Gaming Detail: Here’s How Many Power Moons Light Up New Donk City In Super Mario Odyssey
One of the complaints thrown around when Super Mario Odyssey was released was the crazy amount of Power Moons there were to collect in the game. Sure, you only needed to collect 124 of them to beat the base game, and it’s only possible to get 462 before the final boss battle, but when everything’s said and done, there are 880 unique Power Moons to collect across the various kingdoms Mario can explore. And that’s not counting the ones you can simply purchase, either. Many people have wondered what reason there could possibly be for Nintendo to cram so many Power Moons into the game, and now we have an answer.
Power Moons are not just used to power up the Odyssey so Mario can travel from kingdom to kingdom, as we learned when exploring the power plant in New Donk City. While making our way through the area, we get to pass by a room full of Power Moons being fed into the city’s power plant. Twitter user Supper Mario Broth was able to calculate not only the rate at which these Power Moons were used to power the city, but also how many moons that worked out to be per day and per year.
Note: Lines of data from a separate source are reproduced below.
Fibroblasts, Colon
Homo sapiens, singleCellBase

Subtypes: Fibroblasts lamina propria; Inflammatory fibroblasts
Papers: Mucosal Profiling of Pediatric-Onset Colitis and IBD Reveals Common Pathogenics and Therapeutic Pathways | Systematic comparative analysis of single-nucleotide variant detection methods from single-cell RNA sequencing data | Distinct microbial and immune niches of the Human colon
Tissue: Colon

Markers, PMID 31730855 (38):
- AGT (angiotensinogen)
- APLP2 (amyloid beta precursor like protein 2)
- ATP1B1 (ATPase Na+/K+ transporting subunit beta 1)
- BMP2 (bone morphogenetic protein 2)
- CHST11 (carbohydrate sulfotransferase 11)
- CNTFR (ciliary neurotrophic factor receptor)
- COL4A5 (collagen type IV alpha 5 chain)
- COL4A6 (collagen type IV alpha 6 chain)
- CPM (carboxypeptidase M)
- CXCR4 (C-X-C motif chemokine receptor 4)
- DDHD1 (DDHD domain containing 1)
- DMKN (dermokine)
- EDNRB (endothelin receptor type B)
- ENHO (energy homeostasis associated)
- F3 (coagulation factor III, tissue factor)
- FRZB (frizzled related protein)
- GLP2R (glucagon like peptide 2 receptor)
- HSD17B2 (hydroxysteroid 17-beta dehydrogenase 2)
- IGFBP3 (insulin like growth factor binding protein 3)
- INSC (INSC spindle orientation adaptor protein)
- LRP4 (LDL receptor related protein 4)
- MAP1B (microtubule associated protein 1B)
- NRG1 (neuregulin 1)
- NSG1 (neuronal vesicle trafficking associated 1)
- PCSK6 (proprotein convertase subtilisin/kexin type 6)
- PDGFD (platelet derived growth factor D)
- PDGFRA (platelet derived growth factor receptor alpha)
- PLAT (plasminogen activator, tissue type)
- POSTN (periostin)
- PTGDR2 (prostaglandin D2 receptor 2)
- REEP2 (receptor accessory protein 2)
- S
- SCUBE2 (signal peptide, CUB domain and EGF like domain containing 2)
- SEMA4D (semaphorin 4D)
- SNTB1 (syntrophin beta 1)
- SOX6 (SRY-box transcription factor 6)
- TRPA1 (transient receptor potential cation channel subfamily A member 1)
- VSTM2A (V-set and transmembrane domain containing 2A)

Markers, PMID 31730855 (37):
- ABCA8 (ATP binding cassette subfamily A member 8)
- ADAMDEC1 (ADAM like decysin 1)
- APOE (apolipoprotein E)
- BLOC1S3 (biogenesis of lysosomal organelles complex 1 subunit 3)
- CCL8 (C-C motif chemokine ligand 8)
- CFD (complement factor D)
- COL3A1 (collagen type III alpha 1 chain)
- CTSC (cathepsin C)
- RPL10 (ribosomal protein L10)
- RPL13 (ribosomal protein L13)
- RPL18A (ribosomal protein L18a)
- RPL28 (ribosomal protein L28)
- RPL29 (ribosomal protein L29)
- RPL30 (ribosomal protein L30)
- RPL32 (ribosomal protein L32)
- RPL34 (ribosomal protein L34)
- RPL35A (ribosomal protein L35a)
- RPL36 (ribosomal protein L36)
- RPL37 (ribosomal protein L37)
- RPL39 (ribosomal protein L39)
- RPL41 (ribosomal protein L41)
- RPLP0 (ribosomal protein lateral stalk subunit P0)
- RPLP1 (ribosomal protein lateral stalk subunit P1)
- RPLP2 (ribosomal protein lateral stalk subunit P2)
- RPS12 (ribosomal protein S12)
- RPS13 (ribosomal protein S13)
- RPS15 (ribosomal protein S15)
- RPS15A (ribosomal protein S15a)
- RPS18 (ribosomal protein S18)
- RPS19 (ribosomal protein S19)
- RPS27 (ribosomal protein S27)
- RPS28 (ribosomal protein S28)
- RPS29 (ribosomal protein S29)
- RPS7 (ribosomal protein S7)
- RPS8 (ribosomal protein S8)
- SCARA5 (scavenger receptor class A member 5)
- STMN2 (stathmin 2)

Markers, PMID 31730855 (37):
GP1BA MGP GPC6 SERPINF1 ABCA10 ZFP36L2 ADH1B COL14A1 RGMA SORCS1 IGF1 TNFSF13B PRELP GUCY1A1 CFH PTGDS CCL21 C1S FBLN1 SLCO2B1 C7 OGN ABI3BP CCL19 CCDC80
EFEMP1 FN1 CCL11 C3 COL6A5 GREM1 CP THBS1 ADAMTSL1 CXCL12 NFASC RBP5

Markers, PMID 31730855 (38):
ATF3, BDKRB1, BTG2, CCL2, CCNL1, CDKN1A, CEBPB, CSRNP1, CXCL1, DNAJB1, DUSP1, FOS, FOSB, GEM, ICAM1, IER3, IRF1, IRF8, JUN, JUNB, KLF10, MAFF, MCL1, MIR22HG, MMP19,
MYC, NAMPT, NFKBIA, NFKBIZ, PLAUR, PN, PPP1R15A, SERTAD1, SFRP1, SOCS3, SOD2, TFPI2, ZFP36

Markers, PMID 31730855 (36):
- HMOX1 (heme oxygenase 1)
- TREM1 (triggering receptor expressed on myeloid cells 1)
- FAP (fibroblast activation protein alpha)
- SLC16A3 (solute carrier family 16 member 3)
- MMP10 (matrix metallopeptidase 10)
- HAS1 (hyaluronan synthase 1)
- CTHRC1 (collagen triple helix repeat containing 1)
- GAS1 (growth arrest specific 1)
- CSF3 (colony stimulating factor 3)
- SBSN (suprabasin)
- CXCL5 (C-X-C motif chemokine ligand 5)
- IL7R (interleukin 7 receptor)
- UCN2 (urocortin 2)
- IL11 (interleukin 11)
- COL7A1 (collagen type VII alpha 1 chain)
- PRRX1 (paired related homeobox 1)
- ASPHD1 (aspartate beta-hydroxylase domain containing 1)
- MMP9 (matrix metallopeptidase 9)
- INHBA (inhibin subunit beta A)
- CHI3L1 (chitinase 3 like 1)
- IL24 (interleukin 24)
- POPDC3 (popeye domain cAMP effector 3)
- COXFA4L3 (cytochrome c oxidase associated subunit FA4L3)
- THBS2 (thrombospondin 2)
- WNT2 (Wnt family member 2)
- TNFRSF11B (TNF receptor superfamily member 11b)
- MMP3 (matrix metallopeptidase 3)
- SLC1A3 (solute carrier family 1 member 3)
- PTPRN (protein tyrosine phosphatase receptor type N)
- MMP1 (matrix metallopeptidase 1)
- CA12 (carbonic anhydrase 12)
- ADAM12 (ADAM metallopeptidase domain 12)
- P4HA3 (prolyl 4-hydroxylase subunit alpha 3)
- NR1D1 (nuclear receptor subfamily 1 group D member 1)
- TNFRSF21 (TNF receptor superfamily member 21)
- SPHK1 (sphingosine kinase 1)

Markers, PMID 31730855 (36):
ADAM12, ASPHD1, CA12, CHI3L1, COL7A1, COXFA4L3, CSF3, CTHRC1, CXCL5, FAP, GAS1, HAS1, HMOX1, IL11, IL24, IL7R, INHBA, MMP1, MMP10, MMP3, MMP9, NR1D1, P4HA3, POPDC3, PRRX1,
PTPRN, SBSN, SLC16A3, SLC1A3, SPHK1, THBS2, TNFRSF11B, TNFRSF21, TREM1, UCN2, WNT2

Markers, PMID 31744515 (3):
- ACTA2 (actin alpha 2, smooth muscle)
- COL1A2 (collagen type I alpha 2 chain)
- ENG (endoglin)

Markers, PMID 32066951 (1):
COL1A1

Sucking up one Power Moon every second, this single city burns through an absurd 86,400 Power Moons each and every day. That comes out to over 31.5 million a year! If you thought that 880 was a lot, Mario wouldn’t even be able to power New Donk City for a full 15 minutes if he dumped them all in the power plant.
Now, the implications of this are very concerning in a way that we will probably never see any official response or answers to from Nintendo. Are Power Moons actually that weak as a power source, or is New Donk City’s power plant just terribly inefficient? Where is the city getting this seemingly endless supply of Power Moons? Mario is basically tripping over them hidden under piles of dirt, but the city would need some kind of large source. What will happen when they run out? What happens to the used Power Moons? Is there some kind of waste product building up somewhere?
These are not the kind of questions we should be spending our time thinking about, and yet Nintendo makes it almost unavoidable by showing us all those precious power moons just out of reach.